Up and down the country there are much-loved buildings and engineering structures at the heart of their communities, many owned by local authorities, sitting empty due to lack of funding, the need to find new 21st century uses or to the cost of refurbishment. We have seen too many of these swept away over the past decades; towns and cities whose hearts have been stabbed by the loss of a valued, and often historic, community building, whether it be an educational institute, a swimming baths, a library, an art gallery, a public garden, a museum or a pier.
‘Making it Happen’ at the RIBA aims to raise the profile of community activists who have worked tirelessly and imaginatively to save a key part of their community, sometimes on a large scale and against all the odds, as with the case of Hastings Pier, opened with a banquet for 600 people in April 1862, and which in recent years suffered a series of calamities including storm damage in the 1990′s, ongoing deterioration through lack of investment, and a major fire in 2010.
Before the fire, the campaign to save and give the pier a new life had started with the foundation of the Hastings Pier & White Rock Trust, and a community campaign to renovate, reopen and revitalise the pier as a community asset, aiding regeneration of the seafront and fighting apparent lack of interest by the local council.
The focused community action achieved success – Hastings Borough Council purchased the pier from its private owners, a Heritage Lottery Grant of £8.75 million was obtained towards the £14 million refurbishment designed by architects dRMM which went on to win the Stirling Prize in 2017, and the new pier, retaining its historic structure, opened in April 2016.
Sadly since then, the pier’s future has been uncertain after the Trust went into administration in 2017 and the pier was sold to a local businessman who plans to reopen it this spring.
The RIBA’s exhibition looks at the community success of Hastings Pier and three other projects of vastly different scales: the Coniston Institute by Grizedale Arts + Hayatsu Architects, Old Manor Park Library in London by APPARATA and the comparatively modest Lookout in Scotland by Processcraft.
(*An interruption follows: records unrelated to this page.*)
Roseibacterium-elongatum (paromita98/RECONSTRUCTION-OF-GENOME-SCALE-METABOLIC-MODEL): hydrogen production III
Organism: Roseicyclus elongatus
5 reactions and 4 genes.

1. hydrogen:ferredoxin oxidoreductase, EC 1.12.7.2
   2 H+ + 2 Reducedferredoxin -> 2 Oxidizedferredoxin + H2  (cytosol)
   Genes: (NZ_CP004372_1_161037_160063 or NZ_CP004372_1_16358_15486) and (NZ_CP004372_1_172211_171033 or NZ_CP004372_1_22483_20753)

2. ferredoxin hydrogenase (chemiosmosis), EC 1.12.7.2
   4 H+ [cytosol] + 2 Reducedferredoxin [cytosol] <-> 2 Oxidizedferredoxin [cytosol] + 2 H+ [extracellular space] + H2 [cytosol]
   Genes: (NZ_CP004372_1_161037_160063 or NZ_CP004372_1_16358_15486) and (NZ_CP004372_1_172211_171033 or NZ_CP004372_1_22483_20753)

3. hydrogenase (ubiquinone-8: 2 protons) (periplasm), EC 1.12.7.2
   2 H+ [cytosol] + H2 [cytosol] + Ubiquinone-8 [cytosol] -> 2 H+ [extracellular space] + Ubiquinol-8 [cytosol]
   Genes: (NZ_CP004372_1_161037_160063 or NZ_CP004372_1_16358_15486) and (NZ_CP004372_1_172211_171033 or NZ_CP004372_1_22483_20753)

4. Hydrogenase (menaquinone8: 2 protons) (periplasm), EC 1.12.7.2
   2 H+ [cytosol] + H2 [cytosol] + Menaquinone 8 [cytosol] -> 2 H+ [extracellular space] + Menaquinol 8 [cytosol]
   Genes: (NZ_CP004372_1_161037_160063 or NZ_CP004372_1_16358_15486) and (NZ_CP004372_1_172211_171033 or NZ_CP004372_1_22483_20753)

5. Hydrogenase (Demethylmenaquinone-8: 2 protons) (periplasm), EC 1.12.7.2
   2 H+ [cytosol] + H2 [cytosol] + 2-Demethylmenaquinone 8 [cytosol] -> 2 H+ [extracellular space] + 2-Demethylmenaquinol 8 [cytosol]
   Genes: (NZ_CP004372_1_161037_160063 or NZ_CP004372_1_16358_15486) and (NZ_CP004372_1_172211_171033 or NZ_CP004372_1_22483_20753)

Linked to the exhibition are talks and events and visitors are invited to leave comments on projects they would wish to achieve. Many relate to empty and boarded-up community buildings, sports facilities, swimming baths, libraries and art centres, others to security and safety, one to make the Glasgow School of Art fireproof and one for local authorities to stop cutting down 100 year old trees….
The exhibition, while well designed, doesn’t fully bring out the pain, the energy, the activism, the drama, the fights that communities have engaged in to save their buildings and, while it does mention some other projects such as the Lido in Grange-over-Sands, it could say a lot more about the challenges up and down the country, the latest being the much-loved Winter Gardens and People’s Place in Glasgow Green in Glasgow which suddenly had to close at the end of 2018, with the destruction of several of the fine botanical trees, for safety reasons, and an estimated multi-million point bill for repairs to the Winter Gardens, opened for the benefit of the people in the east end of Glasgow in 1898. Glasgow has a history of community projects from the time of ASSIST, which emerged from Strathclyde University in the 1970′s, placing people and community engagement at the heart of projects, transforming the urban regeneration of Glasgow slums from mass relocation and demolition and rebuilding with tower blocks (many of which have since themselves been demolished), to one of retaining and working with communities, and refurbishing and adapting traditional tenements to provide housing which was more human and kept the heart of the old communities, with a recent example being the Govanhill Baths in the south side of Glasgow.
When I last visited the Winter Gardens on a dull, dark, damp February in 2011, it had been recently refurbished and appeared a much-loved space. Let’s hope that everyone will pull together to find a way of bringing the buildings back into use.